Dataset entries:
<<<<

Curated chemical-gene interactions, Comparative Toxicogenomics Database
Organism: organism not stated

The compound binds to protein:
- HTR1B, HTR1D (PMID 11134654)

Interactions in context:
- the compound binds to and results in decreased activity of HTR1B protein (PMID 11134656)
- the compound binds to and results in increased activity of HTR1B protein (PMID 11907491)
- the compound binds to and results in decreased activity of HTR1D protein (PMID 11134656)
- the compound binds to and results in increased activity of HTR1D protein (PMID 11907491)

Compound: almotriptan (MeSH C409045)
2,4'-dihydroxyacetophenone dioxygenase
Rhea reaction RHEA:24416

Enzyme classification: EC 1.13.11.41, 2,4'-dihydroxyacetophenone dioxygenase
Equation: 2,4'-dihydroxyacetophenone + O2 = 4-hydroxybenzoate + formate + 2 H(+)
Left side:
- 2,4'-dihydroxyacetophenone: CHEBI:35164; formula C8H8O3, charge 0; SMILES O=C(CO)c1ccc(O)cc1
- O2 [dioxygen]: CHEBI:15379; formula O2, charge 0; SMILES O=O
Right side:
- 4-hydroxybenzoate: CHEBI:17879; formula C7H5O3, charge -1; SMILES O=C([O-])c1ccc(O)cc1
- formate: CHEBI:15740; formula CHO2, charge -1; SMILES O=C[O-]
- 2 x H(+) [hydron]: CHEBI:15378; formula H, charge 1; SMILES [H+]
Reaction SMILES (left to right): O=C(CO)C1=CC=C(O)C=C1.O=O>>O=C([O-])C1=CC=C(O)C=C1.[H]C(=O)[O-].[H+].[H+]
Status: approved, chemically balanced.
Gene Ontology function: GO:0047073 2,4'-dihydroxyacetophenone dioxygenase activity
Cross-references: MetaCyc 1.13.11.41-RXN; MetaCyc 1.13.11.41-RXN; KEGG R01305

Literature: PMID:3814084
Nuclear factor NF-kappa-B p105 subunit (NFKB1, UniProt P19838)

Organism: Homo sapiens

Function
NF-kappa-B is a pleiotropic transcription factor present in almost all cell types and is the endpoint of a series of signal transduction events that are initiated by a vast array of stimuli related to many biological processes such as inflammation, immunity, differentiation, cell growth, tumorigenesis and apoptosis. NF-kappa-B is a homo- or heterodimeric complex formed by the Rel-like domain-containing proteins RELA/p65, RELB, NFKB1/p105, NFKB1/p50, REL and NFKB2/p52 and the heterodimeric p65-p50 complex appears to be most abundant one. The dimers bind at kappa-B sites in the DNA of their target genes and the individual dimers have distinct preferences for different kappa-B sites that they can bind with distinguishable affinity and specificity. Different dimer combinations act as transcriptional activators or repressors, respectively. NF-kappa-B is controlled by various mechanisms of post-translational modification and subcellular compartmentalization as well as by interactions with other cofactors or corepressors. NF-kappa-B complexes are held in the cytoplasm in an inactive state complexed with members of the NF-kappa-B inhibitor (I-kappa-B) family. In a conventional activation pathway, I-kappa-B is phosphorylated by I-kappa-B kinases (IKKs) in response to different activators, subsequently degraded thus liberating the active NF-kappa-B complex which translocates to the nucleus. NF-kappa-B heterodimeric p65-p50 and RelB-p50 complexes are transcriptional activators. The NF-kappa-B p50-p50 homodimer is a transcriptional repressor, but can act as a transcriptional activator when associated with BCL3. NFKB1 appears to have dual functions such as cytoplasmic retention of attached NF-kappa-B proteins by p105 and generation of p50 by a cotranslational processing. The proteasome-mediated process ensures the production of both p50 and p105 and preserves their independent function, although processing of NFKB1/p105 also appears to occur post-translationally. p50 binds to the kappa-B consensus sequence 5'-GGRNNYYCC-3', located in the enhancer region of genes involved in immune response and acute phase reactions. In a complex with MAP3K8, NFKB1/p105 represses MAP3K8-induced MAPK signaling; active MAP3K8 is released by proteasome-dependent degradation of NFKB1/p105.

Reactions it takes part in
NF-kappa-B inhibitor alpha + Nuclear factor NF-kappa-B p105 subunit + Nuclear factor NF-kappa-B p100 subunit => NF-kappa-B inhibitor alpha + Nuclear factor NF-kappa-B p105 subunit + Nuclear factor NF-kappa-B p100 subunit
RELA,NFKB1 Complex => Nuclear factor NF-kappa-B p105 subunit + Transcription factor p65
Nuclear factor NF-kappa-B p105 subunit + Inhibitor of nuclear factor kappa-B kinase subunit beta => Nuclear factor NF-kappa-B p105 subunit; catalysed by Inhibitor of nuclear factor kappa-B kinase

Regulation
protein kinase C beta activates (+) Nuclear factor NF-kappa-B p105 subunit
I-kappa-B kinase (IKK) complex activates (+) Nuclear factor NF-kappa-B p105 subunit
Peroxisome proliferator-activated receptor alpha inhibits (-) Nuclear factor NF-kappa-B p105 subunit
[Dual specificity phosphatase 1:Inhibitor of nuclear factor kappa-B kinase subunit alpha:Elongator complex protein 1:Inhibitor of nuclear factor kappa-B kinase subunit beta:Inhibitor of nuclear factor kappa-B kinase] activates (+) [Nuclear factor NF-kappa-B p105 subunit:NF-kappa-B inhibitor alpha]
[Nuclear factor NF-kappa-B p105 subunit:NF-kappa-B inhibitor alpha] activates (+) Nuclear factor NF-kappa-B p105 subunit
[Nuclear factor NF-kappa-B p105 subunit:NF-kappa-B inhibitor alpha] activates (+) NF-kappa-B inhibitor alpha
Tumor necrosis factor alpha-induced protein 3 inhibits (-) [Nuclear factor NF-kappa-B p105 subunit:NF-kappa-B inhibitor alpha]
NFKB1,NFKBIA,RELA Complex with Phosphate activates (+) Nuclear factor NF-kappa-B p105 subunit
Organism: Rattus norvegicus
Source: UbiBrowser, known E3 ligase substrates

Substrates (1):
- Parp1 (poly (ADP-ribose) polymerase 1): PMID 32139900

E3 family: HECT
E3 ubiquitin ligase: Wwp2 (WW domain containing E3 ubiquitin protein ligase 2)
probable porin (PA4179); also called opdN

Organism: Pseudomonas aeruginosa PAO1
Location: Outer Membrane
General function: transport
Specific function: porin activity
# SLC38A2
Organism: Homo sapiens
Identifier: Q96QD8
Protein name: Sodium-coupled neutral amino acid symporter 2

Regulation collected from pathway and interaction resources:
TP53 (Cellular tumor antigen p53) inhibits SLC38A2 [SPIKE; PMID 18431400]
ATF4 (Cyclic AMP-dependent transcription factor ATF-4) induces transcription of SLC38A2 [ExTRI, NTNU.Curated, ReMap, DoRothEA confidence D; PMID 18697751, 19240036]
ESR1 (Estrogen receptor) induces transcription of SLC38A2 [ExTRI, HTRIdb, NTNU.Curated, PAZAR, DoRothEA confidence D; PMID 25056967, 18414489]
AR (Androgen receptor) regulates transcription of SLC38A2 [HTRIdb; PMID 20610535]
DDIT3 (DNA damage-inducible transcript 3 protein) induces transcription of SLC38A2 [HTRI, HTRIdb, DoRothEA confidence D; PMID 18940792]
DDIT3 (DDIT3 upstream open reading frame protein) induces transcription of SLC38A2 [HTRI, HTRIdb, DoRothEA confidence D; PMID 18940792]
FOXA1 (Hepatocyte nuclear factor 3-alpha) regulates transcription of SLC38A2 [HOCOMOCO, JASPAR, PAZAR, DoRothEA confidence C; PMID 21572391]
FOXP3 (Forkhead box protein P3) regulates transcription of SLC38A2 [HTRIdb; PMID 20554955]
Binding partners, no direction known: STX11 [HPRD, SPIKE; PMID 16169070]

Intercellular roles and location: cell surface, intracellular, plasma membrane, receptor, transmembrane, transporter
NetPath pathways: Epidermal growth factor receptor (EGFR)
Targeting p130Cas- and microtubule-dependent MYC regulation sensitizes pancreatic cancer to ERK MAPK inhibition.
Source: Biofactoid, through Pathway Commons. Organism: Homo sapiens.
Genes (2): CTNNB1, MYC
The pairs below are inferred automatically from reactions and complexes. Any citations are for those, not for the pair itself.

Network:
- CTNNB1 controls expression of MYC [PMID 1630819, 3045126, 3677090, 9671459, 9727977, 12150994 and 23 more].
620. rx00665 (non-covalent binding): clpP1[ATCG00670] + VPg [cytoplasm] (s_VPg_cyt_p) => CLPP1|VPg
   note:To gain insights about the interaction between potyviral NIa and the host cell during infection, we constructed Tobacco etch virus (TEV, genus Potyvirus) infectious clones in which the VPg or the NIaPro domains of NIa were tagged with the affinity polypeptide Twin-Strep-tag and identified the host proteins targeted by the viral proteins by affinity purification followed by mass spectrometry analysis (AP-MS).
621. rx00509: (nothing) => ICS[AT1G18870,AT1G74710]
   modifier: MYC2[AT1G32640] [nucleus] (s_MYC2_nuc_pa)
   note:we have shown that MYC2 binds to the promoter of several important defense regulators, including PEPR1, MKK4, RIN4, and the second intron of ICS1. MYC2 positively regulates the expression of RIN4, MKK4, and ICS1; however, it negatively regulates the expression of PEPR1.
622. rx00877: JAM[AT1G01260,AT2G46510,AT4G16430] [cytoplasm] (s_JAM_cyt_pa) => JAM[AT1G01260,AT2G46510,AT4G16430] [cytoplasm] (s_JAM_cyt_p)
   modifier: MYC2[AT1G32640] [cytoplasm]
   note:bHLH003, bHLH013 and bHLH017 are mainly nuclear proteins and bind DNA with similar specificity to that of MYC2, MYC3 and MYC4, but lack a conserved activation domain, suggesting that repression is achieved by competition for the same cis-regulatory elements
623. rx00878 (non-covalent binding): CIPK26[AT5G21326] + CBL2|Ca2+ => CBL2|CIPK26|Ca2+
   note:Three phylogenetically related CIPKs (CIPK3, CIPK9 and CIPK26; hereafter CIPK3/9/26) drew particular attention because of their interaction with CBL2 and CBL3 (hereafter CBL2/3) in the tonoplast23,24, where the CAX transporters reside. CBL2/3, CIPK3/9/26 and CAX1/3 showed overlapping mRNA expression patterns in both roots and leaves.We also found that a functional CBL–CIPK module required both CIPK kinase activity and its interaction with CBL
624. rx00690 (non-covalent binding): VPg [cytoplasm] (s_VPg_cyt_p) + GST[AT1G02920,AT1G02930,AT1G17170,AT2G02930,AT2G47730,AT4G02520] [cytoplasm] (s_GST_cyt_p) => GSTF2|VPg
   note:To gain insights about the interaction between potyviral NIa and the host cell during infection, we constructed Tobacco etch virus (TEV, genus Potyvirus) infectious clones in which the VPg or the NIaPro domains of NIa were tagged with the affinity polypeptide Twin-Strep-tag and identified the host proteins targeted by the viral proteins by affinity purification followed by mass spectrometry analysis (AP-MS).
625. rx00510: (nothing) => PEPR[AT1G17750,AT1G73080]
   modifier: MYC2[AT1G32640] [nucleus] (s_MYC2_nuc_pa)
   note:we have shown that MYC2 binds to the promoter of several important defense regulators, including PEPR1, MKK4, RIN4, and the second intron of ICS1. MYC2 positively regulates the expression of RIN4, MKK4, and ICS1; however, it negatively regulates the expression of PEPR1.
Candidate Homo sapiens genes, from OCR of the figure and alias matching: AGA, TNF, PLLP, MTOR, BID, FAS, FADD

Caption: Relationship between PI3K/Akt signaling pathway and apoptosis, inflammation, autophagy, and oxidative stress. After the activation of PI3K/AKT signaling pathway: (1) it can act on the downstream targets such as NF-κB, mammalian target of rapamycin (mTOR), and down-regulate the expression of cysteinyl aspartate specific proteinase-9 (Caspase-9), cysteinyl aspartate specific proteinase-3 (Caspase-3), and apoptosis-related protein B lymphocyte tumor-2 (Bcl-2) associated x protein (Bax), ultimate anti-apoptosis; (2) it up-regulates the expression of low complexity communications codec II/I (LC3-II/LC3-I), Beclin-1, interleukin-1 (IL-1), and toll-like receptor 4 (TLR4) to achieve the effect of anti-autophagy; (3) it inhibits the expression of pro-inflammatory factors induced by NF-κB to achieve the effect of anti-inflammation; (4) activated Akt further activates Nrf2, to achieve the effect of anti-oxidative stress.
Paper: A New Therapeutic Trend: Natural Medicine for Ameliorating Ischemic Stroke via PI3K/Akt Signaling Pathway. Xian Liu, et al. Molecules. 2022 Nov;27(22):7963. PMC9694461, F1
Pathway figure: New Therapeutic Trend: Natural Medicine for Ameliorating Ischemic Stroke via PI3K/Akt Signaling Pathway
Pyridoxal 5′-phosphate biosynhesis pathway
Essential Metabolic Routes as a Way to ESKAPE From Antibiotic Resistance. Angélica Luana C. Barra, et al. Front Public Health. 2020;8:26. PMC7093009, F2

Pyridoxal 5′-phosphate biosynhesis pathway. The enzymes Pdx1 and Pdx2 are simultaneously necessary to synthesize PLP.

Text mining of the figure suggests these Homo sapiens genes: PDX1
Organism: Mesembryanthemum crystallinum (Common ice plant) (Cryophytum crystallinum)

Sub-pathway: myo-inositol from D-glucose 6-phosphate
Step 1 of 2: Inositol-3-phosphate synthase, UniProt Q40271, EC 5.5.1.4
  D-glucose 6-phosphate = 1D-myo-inositol 3-phosphate [RHEA:10716]
  Cofactors: NAD(+)
  Location: Cytoplasm, cytosol. Nucleus
Step 2 of 2: Inositol monophosphatase, gene IMP1, UniProt O49071, EC 3.1.3.25
  a myo-inositol phosphate + H2O = myo-inositol + phosphate [RHEA:24056]
  Cofactors: Mg(2+)
  Regulation: Inhibited by Li(+).
  Function: Responsible for the provision of inositol required for synthesis of phosphatidylinositol and polyphosphoinositides.

Pathway: myo-inositol biosynthesis (polyol metabolism) in Mesembryanthemum crystallinum (Common ice plant) (Cryophytum crystallinum).
Glycerol degradation via glycerol kinase pathway in Desulfovibrio desulfuricans (strain ATCC 27774 / DSM 6949 / MB)

Class: Polyol metabolism

Sub-pathway: sn-glycerol 3-phosphate from glycerol
Step 1 of 1: Glycerol kinase, gene glpK (Ddes_1347), UniProt B8J0H2, EC 2.7.1.30
  glycerol + ATP = sn-glycerol 3-phosphate + ADP + H(+) [RHEA:21644]
  Regulation: Inhibited by fructose 1,6-bisphosphate (FBP).
  Function: Key enzyme in the regulation of glycerol uptake and metabolism. Catalyzes the phosphorylation of glycerol to yield sn-glycerol 3-phosphate.
  Evidence for the pathway: by sequence model
Glycerol degradation via glycerol kinase pathway in Bordetella parapertussis (strain 12822 / ATCC BAA-587 / NCTC 13253)

Class: Polyol metabolism

Sub-pathway: sn-glycerol 3-phosphate from glycerol
Step 1 of 1: Glycerol kinase, gene glpK (BPP3969), UniProt Q7W3R1, EC 2.7.1.30
  glycerol + ATP = sn-glycerol 3-phosphate + ADP + H(+) [RHEA:21644]
  Regulation: Inhibited by fructose 1,6-bisphosphate (FBP).
  Function: Key enzyme in the regulation of glycerol uptake and metabolism. Catalyzes the phosphorylation of glycerol to yield sn-glycerol 3-phosphate.
  Evidence for the pathway: by sequence model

>>>>

■ **Problem requirements**
In the entries above, find each line with the string "hydroxybenzoate" and copy it.

■ **Result of this exercise**
Equation: 2,4'-dihydroxyacetophenone + O2 = 4-hydroxybenzoate + formate + 2 H(+)
- 4-hydroxybenzoate: CHEBI:17879; formula C7H5O3, charge -1; SMILES O=C([O-])c1ccc(O)cc1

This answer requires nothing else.